Corder v. Morgan Roofing Co.

166 S.W.2d 455, 350 Mo. 382, 1942 Mo. LEXIS 594
CourtSupreme Court of Missouri
DecidedNovember 10, 1942
DocketNo. 38020.
StatusPublished
Cited by13 cases

This text of 166 S.W.2d 455 (Corder v. Morgan Roofing Co.) is published on Counsel Stack Legal Research, covering Supreme Court of Missouri primary law. Counsel Stack provides free access to over 12 million legal documents including statutes, case law, regulations, and constitutions.

Bluebook
Corder v. Morgan Roofing Co., 166 S.W.2d 455, 350 Mo. 382, 1942 Mo. LEXIS 594 (Mo. 1942).

Opinions

Plaintiff filed suit against the Morgan Roofing Company, a corporation, and Elmer H. Dale, to recover damages for personal injuries. She obtained a verdict and judgment against *Page 385 both defendants for $10,000. Defendant Morgan Roofing Company alone appealed.

Plaintiff was injured in a collision between the automobile in which she was riding and an automobile owned and driven at the time by defendant Dale.
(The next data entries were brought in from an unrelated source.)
L-arginine biosynthesis in Sphingomonas edaphi

Class: Amino-acid biosynthesis. Proteins placed by automatic annotation (unreviewed entries).

Sub-pathway: N(2)-acetyl-L-ornithine from L-glutamate
Step 1 of 4: amino-acid N-acetyltransferase (EC 2.3.1.1); glutamate N-acetyltransferase (EC 2.3.1.35). Genes: argJ (D3M59_11760, A0A418PY81)
  L-glutamate + acetyl-CoA = N-acetyl-L-glutamate + CoA + H(+) [RHEA:24292]
  N(2)-acetyl-L-ornithine + L-glutamate = N-acetyl-L-glutamate + L-ornithine [RHEA:15349]
Step 2 of 4: acetylglutamate kinase (EC 2.7.2.8). Genes: argB (D3M59_11765, A0A418PY16)
  N-acetyl-L-glutamate + ATP = N-acetyl-L-glutamyl 5-phosphate + ADP [RHEA:14629]
Step 3 of 4: N-acetyl-gamma-glutamyl-phosphate reductase (EC 1.2.1.38). Genes: argC (D3M59_11755, A0A418PY45)
  N-acetyl-L-glutamate 5-semialdehyde + phosphate + NADP(+) = N-acetyl-L-glutamyl 5-phosphate + NADPH + H(+) [RHEA:21588]
Step 4 of 4: acetylornithine transaminase (EC 2.6.1.11). Genes: argD (D3M59_09540, A0A418PYX4)
  N(2)-acetyl-L-ornithine + 2-oxoglutarate = N-acetyl-L-glutamate 5-semialdehyde + L-glutamate [RHEA:18049]

Sub-pathway: carbamoyl phosphate from bicarbonate
Step 1 of 1: carbamoyl-phosphate synthase (glutamine-hydrolyzing) (EC 6.3.5.5). Genes: carA (D3M59_00635, A0A418Q0M1)
  hydrogencarbonate + L-glutamine + 2 ATP + H2O = carbamoyl phosphate + L-glutamate + 2 ADP + phosphate + 2 H(+) [RHEA:18633]
  L-glutamine + H2O = L-glutamate + NH4(+) [RHEA:15889]
Step 1 of 1: carbamoyl-phosphate synthase (glutamine-hydrolyzing) (EC 6.3.5.5); carbamoyl-phosphate synthase (ammonia) (EC 6.3.4.16). Genes: carB (D3M59_00645, A0A418Q0U0)
  hydrogencarbonate + L-glutamine + 2 ATP + H2O = carbamoyl phosphate + L-glutamate + 2 ADP + phosphate + 2 H(+) [RHEA:18633]
  hydrogencarbonate + NH4(+) + 2 ATP = carbamoyl phosphate + 2 ADP + phosphate + 2 H(+) [RHEA:18029]

Sub-pathway: L-arginine from L-ornithine and carbamoyl phosphate
Step 2 of 3: argininosuccinate synthase (EC 6.3.4.5). Genes: argG (D3M59_05670, A0A418Q3E5)
  L-citrulline + L-aspartate + ATP = 2-(N(omega)-L-arginino)succinate + AMP + diphosphate + H(+) [RHEA:10932]
Step 3 of 3: argininosuccinate lyase (EC 4.3.2.1). Genes: argH (D3M59_05575, A0A418Q3D2)
  2-(N(omega)-L-arginino)succinate = fumarate + L-arginine [RHEA:24020]

Not placed at a step:
Other members. Genes: argR (D3M59_11770, A0A418PXX0)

There is no claim that plaintiff was in any way at fault, and neither is there any claim made here that her injuries were not caused by the negligence of Dale. Hence, it will not [456] be necessary to deal with the grounds of negligence upon which the cause was submitted and the evidence pertinent thereto.
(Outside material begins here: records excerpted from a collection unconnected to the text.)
L-arginine biosynthesis in Streptosporangium canum

Class: Amino-acid biosynthesis. Proteins placed by automatic annotation (unreviewed entries).

Sub-pathway: N(2)-acetyl-L-ornithine from L-glutamate
Step 1 of 4: amino-acid N-acetyltransferase (EC 2.3.1.1); glutamate N-acetyltransferase (EC 2.3.1.35). Genes: argJ (SAMN05216275_105428, A0A1I3MAY6)
  L-glutamate + acetyl-CoA = N-acetyl-L-glutamate + CoA + H(+) [RHEA:24292]
  N(2)-acetyl-L-ornithine + L-glutamate = N-acetyl-L-glutamate + L-ornithine [RHEA:15349]
Step 2 of 4: acetylglutamate kinase (EC 2.7.2.8). Genes: argB (SAMN05216275_105429, A0A1I3MB94)
  N-acetyl-L-glutamate + ATP = N-acetyl-L-glutamyl 5-phosphate + ADP [RHEA:14629]
Step 3 of 4: N-acetyl-gamma-glutamyl-phosphate reductase (EC 1.2.1.38). Genes: argC (SAMN05216275_105427, A0A1I3MBP5)
  N-acetyl-L-glutamate 5-semialdehyde + phosphate + NADP(+) = N-acetyl-L-glutamyl 5-phosphate + NADPH + H(+) [RHEA:21588]
Step 4 of 4: acetylornithine transaminase (EC 2.6.1.11). Genes: argD (SAMN05216275_105430, A0A1I3MC55)
  N(2)-acetyl-L-ornithine + 2-oxoglutarate = N-acetyl-L-glutamate 5-semialdehyde + L-glutamate [RHEA:18049]

Sub-pathway: carbamoyl phosphate from bicarbonate
Step 1 of 1: carbamoyl-phosphate synthase (glutamine-hydrolyzing) (EC 6.3.5.5). Genes: carA (SAMN05216275_107263, A0A1I3PZZ3)
  hydrogencarbonate + L-glutamine + 2 ATP + H2O = carbamoyl phosphate + L-glutamate + 2 ADP + phosphate + 2 H(+) [RHEA:18633]
  L-glutamine + H2O = L-glutamate + NH4(+) [RHEA:15889]
Step 1 of 1: carbamoyl-phosphate synthase (glutamine-hydrolyzing) (EC 6.3.5.5); carbamoyl-phosphate synthase (ammonia) (EC 6.3.4.16). Genes: carB (SAMN05216275_107264, A0A1I3Q033)
  hydrogencarbonate + L-glutamine + 2 ATP + H2O = carbamoyl phosphate + L-glutamate + 2 ADP + phosphate + 2 H(+) [RHEA:18633]
  hydrogencarbonate + NH4(+) + 2 ATP = carbamoyl phosphate + 2 ADP + phosphate + 2 H(+) [RHEA:18029]

Sub-pathway: L-arginine from L-ornithine and carbamoyl phosphate
Step 2 of 3: argininosuccinate synthase (EC 6.3.4.5). Genes: argG (SAMN05216275_105433, A0A1I3MBT7), argG (SAMN05216275_109178, A0A1I3RTX1)
  L-citrulline + L-aspartate + ATP = 2-(N(omega)-L-arginino)succinate + AMP + diphosphate + H(+) [RHEA:10932]
Step 3 of 3: argininosuccinate lyase (EC 4.3.2.1). Genes: argH (SAMN05216275_105434, A0A1I3MBX9)
  2-(N(omega)-L-arginino)succinate = fumarate + L-arginine [RHEA:24020]

Not placed at a step:
Other members. Genes: argR (SAMN05216275_105432, A0A1I3MBI7)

The sole questions here are whether Dale was an employee of the corporate defendant at the time of plaintiff's injuries, and was, at the time, acting within the scope of his employment. We might state here that neither defendant offered any evidence. At the close of plaintiff's case the corporate defendant announced that it would offer no evidence, but it offered and was refused an instruction in the nature of a demurrer to the evidence. Defendant Dale did not offer such an instruction, but announced that he would offer no evidence.
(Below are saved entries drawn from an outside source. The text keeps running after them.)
L-arginine biosynthesis in Marininema mesophilum

Class: Amino-acid biosynthesis. Proteins placed by automatic annotation (unreviewed entries).

Sub-pathway: N(2)-acetyl-L-ornithine from L-glutamate
Step 1 of 4: amino-acid N-acetyltransferase (EC 2.3.1.1); glutamate N-acetyltransferase (EC 2.3.1.35). Genes: argJ (SAMN05444487_103161, A0A1H2TJS1), argJ (SAMN05444487_11421, A0A1H3AQT2)
  L-glutamate + acetyl-CoA = N-acetyl-L-glutamate + CoA + H(+) [RHEA:24292]
  N(2)-acetyl-L-ornithine + L-glutamate = N-acetyl-L-glutamate + L-ornithine [RHEA:15349]
Step 2 of 4: acetylglutamate kinase (EC 2.7.2.8). Genes: argB (SAMN05444487_103162, A0A1H2TK02)
  N-acetyl-L-glutamate + ATP = N-acetyl-L-glutamyl 5-phosphate + ADP [RHEA:14629]
Step 3 of 4: N-acetyl-gamma-glutamyl-phosphate reductase (EC 1.2.1.38). Genes: argC (SAMN05444487_103160, A0A1H2TJX8)
  N-acetyl-L-glutamate 5-semialdehyde + phosphate + NADP(+) = N-acetyl-L-glutamyl 5-phosphate + NADPH + H(+) [RHEA:21588]
Step 4 of 4: acetylornithine transaminase (EC 2.6.1.11). Genes: argD (SAMN05444487_103163, A0A1H2TM49)
  N(2)-acetyl-L-ornithine + 2-oxoglutarate = N-acetyl-L-glutamate 5-semialdehyde + L-glutamate [RHEA:18049]

Sub-pathway: carbamoyl phosphate from bicarbonate
Step 1 of 1: carbamoyl-phosphate synthase (glutamine-hydrolyzing) (EC 6.3.5.5). Genes: carA (SAMN05444487_101165, A0A1H2QBE5), carA (SAMN05444487_103164, A0A1H2TK26)
  hydrogencarbonate + L-glutamine + 2 ATP + H2O = carbamoyl phosphate + L-glutamate + 2 ADP + phosphate + 2 H(+) [RHEA:18633]
  L-glutamine + H2O = L-glutamate + NH4(+) [RHEA:15889]
Step 1 of 1: carbamoyl-phosphate synthase (glutamine-hydrolyzing) (EC 6.3.5.5); carbamoyl-phosphate synthase (ammonia) (EC 6.3.4.16). Genes: carB (SAMN05444487_101164, A0A1H2QC51), carB (SAMN05444487_103165, A0A1H2TKQ9)
  hydrogencarbonate + L-glutamine + 2 ATP + H2O = carbamoyl phosphate + L-glutamate + 2 ADP + phosphate + 2 H(+) [RHEA:18633]
  hydrogencarbonate + NH4(+) + 2 ATP = carbamoyl phosphate + 2 ADP + phosphate + 2 H(+) [RHEA:18029]

Sub-pathway: L-arginine from L-ornithine and carbamoyl phosphate
Step 2 of 3: argininosuccinate synthase (EC 6.3.4.5). Genes: argG (SAMN05444487_103174, A0A1H2TLP8)
  L-citrulline + L-aspartate + ATP = 2-(N(omega)-L-arginino)succinate + AMP + diphosphate + H(+) [RHEA:10932]
Step 3 of 3: argininosuccinate lyase (EC 4.3.2.1). Genes: argH (SAMN05444487_103175, A0A1H2TLS9)
  2-(N(omega)-L-arginino)succinate = fumarate + L-arginine [RHEA:24020]

Not placed at a step:
Other members. Genes: argR (SAMN05444487_10474, A0A1H2UE93)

Plaintiff was injured December 5, 1936, about 3 miles east of Carthage, Missouri, on highway 66. The car in which she was riding was travelling east and the Dale car was travelling west. On the day plaintiff was injured and for several years prior thereto, Dale had been a regular employee of the corporate defendant and "his regular pay was $1 an hour when he worked." Dale's general duties were to supervise and direct the building and repair work undertaken by the corporate defendant. The men on the job were under his direction; he paid them and kept records and made reports to his employer. In these reports he was required to set out the progress of the work, the number of men working, time put in by the men, their hourly and weekly pay, and the amount of material used. He usually made these reports when he returned on Saturdays to the office of the corporate defendant in Joplin, Missouri. On many occasions the corporate defendant sent Dale out of Joplin, and on many of these trips he used his own car, to the knowledge of his employer. However, his employer did not pay all expenses incident to the use of Dale's car on these trips, but paid him an amount equal to the "train fare to and from the particular town where the work was." There was also evidence tending to show that, on occasions, Dale was furnished gasoline for trips.

Defendant Morgan Roofing Company had a roofing job at Marshall, Missouri, and on Sunday, November 29, 1936, Dale, under instructions from his employer, left Joplin and drove in his car to Marshall, to act as foreman on the job. Dale testified that on this trip the Morgan Roofing Company paid him for car expenses, the equivalent of train fare from Joplin to Marshall and back to Joplin. Plaintiff read in evidence Dale's deposition, and on the subject of the use of his car and the pay he received from his employer in the way of expenses, *Page 386 he testified that train service in and out of Joplin was inconvenient; that he could make better time by using his car; that he was to be paid "railroad fare, not car expense"; that he was paid "the equivalent of the railroad fare. Q. And you got that on account of the use of your car? A. I didn't get it, I just took my own choice in going in my car. I was paid train fare and I was paid train fare because I had used my car going to Marshall and back."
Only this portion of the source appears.